I wrote a big, long crabby post on Substack Notes about an idiot on LinkedIn and then deleted it because what purpose did that serve? But I am still annoyed about it. However, in lieu of rehashing it, instead I will complain about this snippet of a job description (which I also complained about in a Note):
“The pace here is genuinely uncomfortable. The right person finds that fun.” MASOCHISTS WANTED, APPLY WITHIN. Also, if you have to have a section in your job description titled “Fair Warning,” then it is time to log out of LinkedIn and sit with yourself for a while. (There is a reason this role has been posted over and over again for the past year.)
Why are there so many shows about ranching on television right now? Or oil fields or other seemingly ranching-adjacent things? I wouldn’t know exactly what they are about, as I have never watched Yellowstone, 1923, The Madison, Dutton Ranch, 1883, Lawman: Bass Reeves, Marshalls, Tulsa King, Landman, or any of the related upcoming spinoffs.
I know that many of these are related to one another, that Taylor Sheridan is behind some or all of them, and that our current hyper-masculine, rugged-individualism, American-dynastic-fantasy political moment is probably to blame, HOWEVER, when is enough enough?

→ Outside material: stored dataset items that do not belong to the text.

Paper: PMC10740899
Gene lists read by software from the paper's tables and supplementary files (Rummagene). Names were converted to human gene symbols, whatever the organism studied; row order is not kept.

Column: biomedicines-11-03294.nxml--Gene_Symbol
Caption: genes were TNFSF10 (TRAIL), SUCLA2, NAE1, PDCL3, OSBPL5, FCGR2C, SELE, CEP63, ST3GAL3, and C4orf3 (**Table 2**)  The 10 most up-regulated genes in the infarct area, according to the fold changeTNFSF10 (TRAIL)SUCLA2NAE1PDCL3OSBPL5FCGR2CSELECEP63ST3GAL3C4orf3
Genes (9): FCGR2C SELE CEP63 NAE1 SUCLA2 ST3GAL3 OSBPL5 PDCL3 ARLN
Paper: PMC4172222
Gene lists read by software from the paper's tables and supplementary files (Rummagene). Names were converted to human gene symbols, whatever the organism studied; row order is not kept.

Column: supp_jem.20132496_JEM_20132496_TableS1.xlsx-Fig-Unnamed_0
Caption: Supplemental Material
Genes (21): CCL2, TIMP1, IL5, IL27, CALCA, IL10, IL13, CXCL11, CXCL10, CCL5, IL6, CCL17, CCL1, TREM1, CCL11, IL17A, IL4, IL7, IL2, IL3, CXCL9

Column: supp_jem.20132496_JEM_20132496_TableS1.xlsx-Fig_Suppl-2_4-Unnamed_2; supp_jem.20132496_JEM_20132496_TableS1.xlsx-Fig_Suppl-2_4-Unnamed_9; supp_jem.20132496_JEM_20132496_TableS1.xlsx-Fig_Suppl-2_4-Unnamed_16; supp_jem.20132496_JEM_20132496_TableS1.xlsx-Fig_Suppl-2_3-Unnamed_2; supp_jem.20132496_JEM_20132496_TableS1.xlsx-Fig_Suppl-2_3-Unnamed_9; and 4 more
Caption: Supplemental Material
Genes (22): TREM1, IL7, CCL1, IL2, IL10, IL3, CXCL9, CXCL13, IL13, CCL17, IL27, IL1RN, TIMP1, CXCL10, CXCL11, IL5, CALCA, CCL5, C5, IL4, IL6, IL17A
Gene lists read by software from the paper's tables and supplementary files (Rummagene). Names were converted to human gene symbols, whatever the organism studied; row order is not kept.
Source: Rummagene, which extracts columns of genes from supplementary tables. Genes are given as human symbols even where the study used another organism, and not in the table's order.

Genes (5): CXCL8 IL6 IL7R MIF S1PR3
Column: 13054_2019_2697_MOESM2_ESM.docx-3-Biomarker
Caption: by importance to the classification trees: (1) all D0 and D7 biomarker measurements combined, (**2**)  Additional file 2: Table S1. Ranking algorithm. Eight CART iterations, algorithm conditions imposed, and number of biomarkers used. Table S2. Logistic regression analysis of mortality prediction capacity of the eight ARDS biomarkers-Day Zero. Table S3. Logistic regression analysis of mortality prediction capacity of the eight ARDS biomarkers-Day Seven. Table S4. Logistic regression analysis to assess the mortality prediction for change in measurements for the eight biomarkers. Table S5. Number of individuals per latent class. Table S6. Ranking of ARDS biomarker importance in predicting mortality

Paper: PMC6916252
Column: 12905_2024_2881_MOESM2_ESM.xlsx-TableS2-Unnamed_1
Genes (1571): ATP11A, CMC1, ANO9, ZNF337, EGR1, EBPL, PAFAH2, ZBTB4, TIPE3, SRFBP1, SULT4A1, PLEKHN1, SERPINB1, MAFF, SLAMF7, SH3RF1, FAM110A, HLA-F, CLN8, ADORA1, HLA-DOB, OSMR, TMEM145, KCNA3, WASF2, THEMIS2, RAB5C, MAP3K13, CDKL5, CAB39L, DELE1, CCDC188, MANF, SYT7, ACYP1, MAVS, MRS2, USP14, CACTIN, FZD3, HDAC10, IDUA, NEK5, PPP1R13L, AXDND1, USP2, PPP1R3C, IFT54, NLRP12, TIAM1, ERBB3, PFDN6, BCL9L, PCF11, ALDH1A2, PTPN2, HOXD9, DCTN4, SHISAL1, DMAC2, LY6H, TXLNA, GJB1, LATS2, PCDHGA9, TMEM67, KANK3, C1QL3, CACNA2D4, ZNF750, FLNB, PTGER3, CSRNP1, HMGN5, ELL, RAB42, TEX261, RPS6KA2, LY9, ANGPTL4, XKR8, CDCP1, GLRX5, GAL3ST2, SLC2A7, GPS1, SBNO2, TBC1D25, C8orf88, CCDC3, KRT4, PCDHA7, CAST, SOX30, SERPINA10, ANKRD13A, DHRS9, MET, CYP4F3, C2orf66, NR2F1, ST6GAL2, CXCL13, PGS1, MATN2, FBXO6, RALGAPB, SCN4B, FRMD8, DMWD, KATNA1, CDC20B, CR1L, IFI35, N4BP3, DSCC1, PDCD1LG2, GGCX, PXDN, DDX27, FBXL18, CKAP2, DACT3, SATL1, TRIM38, LY6D, CMTM5, SMG6, APOBEC3G, ARHGEF26, HEBP1, ADAMTSL1, HSFX2, VKORC1L1, ARVCF, CTXN2, RIMBP2, RPS12, TOP1MT, MIOS, TRIP6, GHDC, MBIP, ABCC8, CATSPER2, ST6GALNAC4, PFKL, PJA2, CTSS, STK25, SBF1, TMEM223, IRF2BPL, AMZ1, BACH1, GATA5, CWC25, RASL10A, ZNF221, TSC22D1, ZNF565, TRIM4, NFAT5, UNC5B, STX18, SPCS2, NUGGC, ITSN1, NBPF10, TSPAN7, GFPT2, PPT1, NTSR1, TENT2, ZCCHC24, SSTR1, CD79A, METTL21C, PACSIN3, CACNA1C, PLCD4, CYP8B1, NOL7, ZC3H11C, ZBED11, TGFBR2, VASP, KAT6A, SLC1A6, TPGS2, H2AC17, ELMOD3, TCTN3, NABP2, POLR1A, EGFL6, HSPG2, SVIL, PCBP1, PALM2AKAP2, MRC2, CD38, EID3, AMMECR1, PARP9, MEF2A, ITPKC, TBP, NUMBL, KCTD11, BRAF, CST4, GRAMD1A, CT45A10, ZNF165, CLDN10, NDST2, NPIPA1, ST7L, NDRG3, MIF, SULT1A2, ERVMER34-1, PEX5, SRGAP3, PFN1, CX3CR1, GLUL, DYNLT4, TBC1D5, HOXB6, SMU1, MRPS11, LAX1, CXCL11, CNTNAP1, LOC102725191, HECTD1, GALNT10, PIEZO1, RNASEL, KAZN, PRKD2, ADCY7, CRB2, CYB5D1, RELL1, CCDC9B, POM121, AGFG1, DYDC2, MITF, BLTP1, DCUN1D5, SSX1, SNED1, CARD9, ST6GALNAC6, PLCH1, WDR86, IER5L, GBP4, PLAAT2, NGFR, RPS6KA1, KCTD7, WFDC5, SHKBP1, RXRA, PLPP3, MBOAT7, TMEM134, TPRKB, SIK3, IGFBP1, CXCR5, ARAP1, DIS3L2, SNIP1, TXNIP, OSBPL5, DNAJC4, OPA3, STX12, GRAMD4, NBEAL1, HEXIM2, DUOXA2, VSTM2L, ARNT, MYBPC1, NUFIP1, GABRG1, SLC25A25, SOCS3, CENPQ, CRIP1, BEGAIN, CSPG5, CNNM4, CNPPD1, MS4A1, TMEM120A, PTGES3, CELA3B, MTCL3, KAT7, FREM2, C1QTNF1, C2orf15, TRABD2B, TNFAIP1, TSEN54, FDPS, LNPEP, MOV10, OGA, FCRLA, UCN2, ELN, IGSF21, CDADC1, SRRM3, HDDC3, PGLYRP1, IL18RAP, ATAD3B, NFIL3, MTX3, ATP5ME, ANKRD33B, HOXA6, MPRIP, LILRA5, RXFP1, QSOX2, APOL4, C2CD2, BTLA, EGFLAM, APOBEC3A, PRIM2, TNS4, COPS7A, TLX2, STAC2, PNRC1, ATP1A2, ANAPC13, TSHZ3, STX1A, KRT6C, PAK1IP1, TNFSF13B, KRT19, MRFAP1L2, FLNC, PSAP, RPL23, DLGAP1, WNT11, TMOD2, TGFBRAP1, ANXA2, DXO, TMEM196, TYW1B, CHMP3, SYNPO, POU2AF2, PPIP5K2, UST, HMCN2, TNS3, ETV7, PCDHAC2, SHF, PLA2G2D, SLC7A5, NCBP3, FBXO24, PIK3C2B, NR1D2, DDR2, NDUFV2, RBMS3, HPF1, MOG, RAPGEF3, MMP17, MCFD2, PSMA2, UTP20, RPLP0, PELI2, ADAD2, TRABD, ALKBH8, HMSD, AP2A1, RPAP1, VPS13B, PPIG, IL7R, GHRL, TMEM14B, CCDC116, RHOB, CDA, WDR37, PHF12, IGFL1, BDKRB2, ANKMY1, CTSW, SLC51A, MIDEAS, IRF4, EPPIN-WFDC6, MAP1A, PRDX5, PTPN1, CDAN1, SFRP1, MUC21, PHRF1, GRK2, PCNX3, S1PR4, CPLX1, ZSCAN16, PSME1, CLDN4, PODN, GSTZ1, TRAPPC3, EPB41L2, VHL, TBX21, TOR1B, CABP4, SCN8A, HMGXB3, CUX1, H2AC4, EEF1E1, RNF216, TNNT2, SLC12A9, ZP1, ACY3, PRSS35, TMCO6, RIPK4, APOL6, FOXP3, ADCY9, PTPRU, JUP, UQCC1, ARB2A, HDAC1, STAT4, NCLN, VPS36, GLRX, ARHGEF17, EPHA8, PELO, NPAS4, ITGA10, HTRA4, ATG7, WWP1, KCNS1, GALNT7, LMO4, DCTN6, LRRC19, SNAI1, CACYBP, CBFA2T2, ARHGAP23, FHIP2B, TIGIT, ACACB, CCL8, SMUG1, PYHIN1, SLC38A1, KMT2B, WTAP, PLEKHO2, C6orf120, DHX29, ZSCAN29, TRPV4, PLA2G15, SLC22A3, THY1, PBX2, CLPSL2, ACOT11, STKLD1, OGDHL, BICD2, CHRAC1, ANKRD39, RUNX1, GGT1, PEX3, GDPD3, AUH, ICOS, APOA5, D2HGDH, MED31, MRLN, PLEK2, VAT1, ALOX5AP, S100A2, WDR47, SLC52A3, PKP3, LAMA2, RB1, RHPN2, GRID2IP, CYP4F22, ATG9A, CDK19, WDR36, ZNF385C, KDF1, PLPPR3, ITPRIP, PODNL1, ZBTB40, ALKBH4, HSD17B11, TRIL, MAPKBP1, PDE4A, GIGYF2, HS3ST3B1, PDZD7, CD27, RAB26, RARRES1, LSM2, BMAL1, ASB6, STMN3, TUBG2, HCFC2, EIF1AX, GOLM2, TNS1, UBR1, CCL18, SUSD2, EML2, IGIP, REM2, ZNF738, CACNB1, NLGN4X, NAPA, TMC4, SHPRH, AMOTL2, LYAR, FOSL2, SP140, MACO1, SUFU, KPTN, ITPR3, ENPP7, SRMS, LSS, PET100, PIR, CXCR4, LINGO3, NYX, WNT5B, RHNO1, DAAM2, STXBP6, SNX9, GLIS2, ALDOC, TENM3, FNDC4, PYGM, XPC, NDE1, ZNF12, STRADA, SKI, NAA38, SEPTIN1, HAL, ZNF429, CD274, NDUFS5, AQP11, KIAA0319, TRAT1, SIRT2, AIM2, AHDC1, TEF, UBE2T, ZDHHC9, KATNAL1, TMCC1, TBPL1, GZMB, GPHRB, FMN1, ARHGAP19, SPOCK2, FA2H, GMPPA, ORMDL1, TSLIG3C, MYO18A, LOC102724023, METAP1D, USP33, TIMM10, PLSCR2, TCF20, CD2, PTCD1, SIX4, STK11IP, PCDHB10, NUMB, NR1D1, BCL2L14, FOXA2, PHKG2, KDM2A, ART5, C1orf115, TLL1, BFSP1, ZNF618, CCDC159, PRG2, SLX9, TMIGD3, BEX3, LMO7, UTP14C, STIMATE-MUSTN1, GALNT9, BCL2L11, H2AC12, SH2D4B, COA4, PGP, SNCA, PIGS, TMEM242, MRPL14, RANBP9, ELMO3, KRT7, TRIM8, FNDC3A, NME1, ZFYVE1, GRK7, CLEC16A, MCUR1, PYGB, CYRIA, TPCN2, TSPAN9, TEP1, MRPS15, NRGN, HSPE1, OSGIN2, MFN2, CSDC2, DNAJA1, LRP1, DNAJC19, SLC6A4, SYAP1, CCL5, NOVA2, APPL2, NOL4L, NUAK1, MAN1C1, FBXO30, TMEM43, LPO, MFAP4, NR4A1, LAMB2, ZBP1, PDE2A, OCRL, MZB1, SLC41A3, LPAR2, SLC38A4, PPP1R3B, TBC1D22A, MRPS27, CYP2U1, SOCS5, ZFYVE28, TACSTD2, JKAMP, ABHD2, BLOC1S6, TEX38, TRAF3IP2, FLII, ZSWIM4, PKD1, TTC21B, BTN3A3, ICOSLG, DCP2, FBXO17, SUPT5H, ACE2, EP400, STARD9, LPIN3, PSMG2, HERPUD2, ZBTB16, PLA2R1, CLCN6, PXN, RNF175, WBP1L, ITLN1, EIF3L, SPTAN1, PCNX1, TDP2, COMMD4, KIAA0319L, COL8A2, UBE3B, CSNK1G3, FKBPL, PNPLA5, LMOD1, FLG2, PDE7B, SAA2-SAA4, ZNF676, FMO2, PRDM2, SNX33, C19orf25, APMAP, MSLN, SSH3, DENND1A, PI4K2B, THOC1, IFI6, SLC12A7, RBM14-RBM4, CASP5, TBC1D20, SARM1, ATP6V1B2, ZNF729, ZMYM5, TRMT112, PI3, SCAMP1, PNPLA7, ZSCAN1, AKAP19, LOC128966744, HSD17B2, DTX1, TMEM91, PITPNM1, HPCAL4, AHRR, MCEMP1, ULBP1, MFSD12, CAAP1, WNK1, SDF2L1, CD8A, TEKT2, C1orf87, DGLUCY, CTSD, FHIP1A, PLIN2, MPHOSPH6, PDP1, TIMM8B, LRRC17, STXBP1, ZNF875, ZNF335, SPATA31H1, HSPA2, SLC25A52, DHFR2, SMAD7, ACAP1, ANKZF1, ABTB1, DPY30, DNPH1, MIGA2, FLOT1, ME1, FOXK1, RAMP1, ELP1, BET1L, DEMA1, FBXO27, LPCAT4, MGAM, HSPB7, RASAL1, NARS2, OAZ2, RBAK, CSTA, CPZ, CD3E, LMTK2, POFUT2, OPHN1, STAC, GRWD1, LRRC7, SH2D1A, PLEKHH3, REPS2, DVL1, ELF3, STMP1, GGN, LAYN, CNPY2, GMPR, EIF3G, INPPL1, IPO11, LILRA2, SCX, NDUFA5, MICU2, CLTRN, GSK3B, CIZ1, CT45A1, NXT2, NAAA, TREM1, M6PR, ARHGDIG, NPFFR2, STARD13, LAMTOR5, TMEM127, MAP2K3, SIPA1L2, ERBB2, KMT2C, SCN1B, SHISAL2A, PLXNA1, DOT1L, TAF11, GBF1, CRIM1, MRPS31, KLF13, PRSS16, PTK6, CRY2, FAM53C, ANXA6, MORC2, CDSN, ARHGAP6, APOLD1, ZNF79, HIF1AN, DNM3, ARRDC3, PLOD3, HCAR2, KLK4, NKPD1, GPAT4, MYH2, CRHR1, MEA1, INSYN2A, PIP4K2B, TULP4, PLEKHG4, CBLC, SASH1, RFX1, ZDHHC19, SLC8B1, ANXA4, PABPC3, HINT2, SMARCE1, GLUD1, BLTP2, TMEM44, NCOR2, KLK10, SPSB1, HDAC5, AUTS2, SELENOH, LDLR, ZDHHC8, C17orf113, ADAMTS1, TGOLN2, PCDHB12, PIN1, APOBEC3C, AKAP12, PLAAT4, NDNF, AKT2, ELK3, CDKL4, FOS, SPTBN2, CMC4, MBP, LAMP2, SLC27A4, CD40LG, SIGMAR1, MYOM2, HPS1, PHACTR3, PMP2, RELL2, CEACAM1, EMC9, WARS1, CLPS, PPIP5K1, NUP35, FNIP1, DDRGK1, SLC44A1, FSCN2, VNN1, C2CD5, IER3IP1, KLHL21, LTV1, TRPM2, HHIPL1, SERTAD2, DCTN1, CAT, KRT78, NLRC5, TSNAX, RASSF8, NCS1, NCOA3, NEK6, ADAM8, MAFK, PPP3CA, VPS29, SRGAP2B, CNTNAP4, SMIM10L1, ACSM3, SMIM10, C5orf15, GPC1, NUCB1, JAK1, DISP2, ZNF81, SH3KBP1, NPIPB2, SLC1A5, CSNK1E, B4GALT7, CFAP119, STK39, BAIAP2, FATE1, SLC9A1, SAGE1, PRR12, USP35, NUCB2, MATK, PSMB9, ETV6, ZNF407, POLDIP3, BCL2L2, ITGA3, LRP10, DAGLB, PPFIA1, PREB, BCAT1, MCM3AP, SNRPA1, HS6ST3, SNX30, CHD9, EEIG1, SRL, LCA5L, FCRL5, PTDSS2, YEATS4, ABCA13, KIFC3, TFE3, MRPL55, ZDHHC7, TMEM258, EEF2, APOO, LYNX1, MYO5A, HS3ST3A1, DMRTB1, UBE2H, SPMIP9, NDUFB6, TEC, HOXA13, COL16A1, BLOC1S1, ATP5MC1, GNLY, KNCN, PMVK, GRB7, PLEKHG3, CCDC142, TAF9B, CCDC28A, YAE1, SLC7A11, ZNF148, INTS1, SELL, APC2, ATP8B3, AP3D1, TCEAL9, KRTCAP3, GBGT1, ARRDC2, ATP1A4, C17orf100, ONECUT1, NBPF14, VSIR, CPS1, PDE1B, AKAP11, NEDD8-MDP1, TBC1D2B, CSNK2B, TAP1, TNFRSF13B, CEP120, PCNT, TBX20, ZNF574, FPR1, NOTCH2NLA, SLC39A14, GPR37, NUFIP2, PC, ZNF726, TIMM23, EPB41L1, SLC4A11, MCL1, DERL2, LEPR, ASL, IGLON5, KIF26A, HRH3, MUSTN1, IGF2, RNPEPL1, RBX1, TXNDC17, FCRL3, PFKFB2, BRPF1, TRAPPC2, TMEM254, RAI1, PINK1, SSBP1, EPS8, PLXNB2, NRG4, PTCH1, ADORA2B, SLC46A2, EIF4H, AGAP1, ISG20, AARSD1, WDR41, CXCL9, WDR4, SPRED3, CERK, MEOX2, LBX2, SMIM47, EOMES, MTREX, NADK2, LRRC32, TLR5, CWC15, RSAD1, GPR171, STAU2, FBXO5, ERC1, CLTCL1, KCNG3, FGF13, CD48, RHBDL1, PGLYRP2, CCNH, BCAS2, DTWD2, IL1B, SWSAP1, NEURL4, TMEM181, EXD2, FCRL2, ATF3, ARHGAP1, TTC7A, RAB11FIP5, JADE2, KDM3A, SLC17A7, PRR5, ALG11, KIZ, ZNF585B, VWF, TAB2, CST9, TMEM106C, CGB7, UBE2G2, ZER1, FAM227B, KLF10, CCNDBP1, TMEM151A, ACOT13, SH3BP2, CRLF1, JRK, HLA-B, FOXI2, KLRC2, GCC1, ZFC3H1, IGFBP4, IFNG, LIPM, GPR146, GBP5, MTA1, ITGB5, IRGQ, LSR, UGT8, FOXP2, AP3B1, CDC14B, TAB1, MYC, GPAT2, RARS2, IGFLR1, GPC3, NDST1, MXRA8, MTMR1, LYPD6, PLEKHM3, SON, TCHH, NDUFB4, ASB2, EIF1, AFDN, PCDHGB3, MAP4K2, EFNA5, EXOC6B, HMBS, IFI27L1, ICAM5, DUOX1, LRRC4B, FOXO1, SPINK13, VWA8, EIF4G3, CCDC160, CDK5, HERC1, MINK1, WNT9A, XNDC1N, SSH1, CRYAB, SLPI, CST2, TXK, JUNB, MTCL2, CDC7, MYPN, SNRPD1, NAV1, PSMA5, KIF5A, PER1, RCE1, TAX1BP3, IL32, ZNF831, PKNOX1, WDFY2, PTTG1IP, GPR27, TMEM45A, LMTK3, SNX19, RPL3, ILDR2, P2RX6, JMY, RPS2, UQCC2, GBP1, PLEKHM2, SEC14L5, KCNE2, HADHA, BATF2, UBR5, ITFG2, CD80, LTK, EPHB6, LOXL4, RBP3, PCDHB6, TNFSF11, KLHL36, SLAMF1, APAF1, SUSD3, TFCP2L1, HSBP1, CDC42BPG, ACAD10, LYVE1, EIF4E3, MAP7D1, ADGRE3, LTO1, ANGPT4, TP53BP2, REPS1, MUC4, PARD3, EXOSC4, FAM120B, SETDB2, ALOX15, CRY1, ZNF365, LRTM2, PRDX4, CYP2F1, BHLHE40, TTBK2, ZNF316, GRIP1, FOXJ2, KIAA1614, ANP32D, FBXL20, ZNF608, AHNAK2, PTRH1, DHRS7, ZNF487, RUSC2, CAB39, UBE2L6, TCIRG1, ARHGAP20, SSBP2, EPHA4, PHETA1, ATN1, SULT2B1, CCR7, ZNF711, AP5B1, PDZD11, UBD, GTF2F2, FAM133A, PLCB3, NKD1, RETREG3, GDF6, IL2RG, PTH1R, VSX1, CCDC9, ARMH3, CASTOR2, TUBB6, IFNL4, TM7SF3, RTL8A, CD93, SCNN1A, VPS39, DPP7, DLG5, LNX2, PIP4P1, VGLL4, ZFP36L1, NNAT, NDUFS8, SLC25A30, SPATA31F1, NLRP4, BRD1, HEATR5B, BICDL2, FSTL3, FXYD5, SORCS2, TAF13, SUCLA2, HSP90AB1, CHKA, KLK3, NANP, PGAP3, URI1, ETF1, ATP1A3, CD3G, KIF26B, WDR55, SERPINI2, EZH1, TRAK1, PIK3C2G, ARID1B, ATOH7, MLLT6, CUEDC1, SEC24C, CACNG6, TZMP1, KRT13, PIANP, RELB, RLN2, TLDC2, FRAT1, EMP1, POLL, URB1, CERCAM, SLC12A1, ZHX3, BACH2, C11orf42, RGL1, CTDSP1, SUGT1, PCDHB13, ANKS6, HIPK4, CGN, AHNAK, GIGYF1, SPEN, TPM3, ECE1, CYBRD1, TMEM248, DLEU7, ARHGEF10L, DNAJC5, CCR1, LAMP1, KLHL14, KCNT1, IDO1, PRSS2, KMT2A, CLUH, HSPB2, LTA, TMSB10, OGN, TLCD3B, LUZP1, BICRA, SHMT2, POLDIP2, PIP5K1C, MYO9A, GADD45B, MADCAM1, TM9SF3, PPP6R3, GIT2, ATP1B2, GOLGB1, FRMPD1, TFEB, MAGOHB, ZMYM2, SH3PXD2A, SIK2, GNPTAB, ZNF846, AAK1, FCGBP, ACSM1, TSTD3P, RPL7, HIVEP2, CXorf65, ADH1C, SYDE1, UNC5C, NTF4, ZNF106, ETS2, SLC9B2, CCDC80, TSC22D4, MRPL2, CIMIP2B, RAB7B, EPHA2, MVK, DHRS4L2, CTNS, MYO1D, ZNF99, RNF148, ILK, PPL, IFNB1, FBP2, CELSR1, MAP3K4, TP53BP1, PPWD1, PTCD2, SLC22A2, ZFP36, TBC1D2, SCAND1, CTIF, CA1, ANO6, H2BC15, BTN1A1, CLEC5A, ZBED6, PFN3, ZNF609, RLF, GMNN, ZFP57, CEBPD, AADAC, OR2I1, RIN2, LIPI, SFXN3, KLF16, NTN5, TEAD1, SCN7A, ITPR1, GMCL2, EIF3D, NT5DC3, TFB1M, ZNF32, OAZ3, PEX11B, TIFAB, ANO7, LTA4H, TPT1, TREM2, CCL19, WFDC12, ZNF41, BPHL, SLC48A1, BLCAP, AWAT1, ZNF638, SLAMF6, MAGIX, PSMA4, HGD, HPDL, LRFN1, TOM1L2, AP1S2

When do we lose track of which ropy-armed Yogalates blonde is which? How many shaggy-jawed 1990s heartthrobs can one franchise possibly employ? How many innocent viewers will be harmed by leaden plot anvil after leaden plot anvil falling directly on their heads? (Again! I’m only guessing based on trailers I cannot escape!)
I know a lot of people like these shows, and I know my tastes are very different (I also did not feel called to watch Succession, a show that seemed like it was just about people being assholes to each other), but how can you possibly watch this many shows about this many assholes? It must be very compelling. If you are a fan and would recommend one or many of them, please share. There are only so many 1992-2002 classics I can watch.





That job description . . . "genuinely uncomfortable." In the immortal words of Cathy, "ACK!"
I have fallen into The Traitors multiverse and cannot escape. Currently on the 2nd season of Australia. I will say (so far) the folks on the first season of New Zealand are the nicest. Even when there's conflict it feels like everyone is respectful and mostly kind. Deli Boys just started up again on Hulu and the Drakkar Noir joke from the first season made me fan for life.
I'm glad he has provided some older actresses with work, but you'll never catch me watching a single Taylor Sheridan-verse show. Romanticizing oil barons? In this economy? However, I'll never apologize for my love of Succession - it contains some of the cringiest, funniest, best scenes ever acted on television. Beginning to end, it's perfection.
I need something to rewatch now that I'm almost done with The Good Wife, and I'm thinking it's time to revisit Mad Men.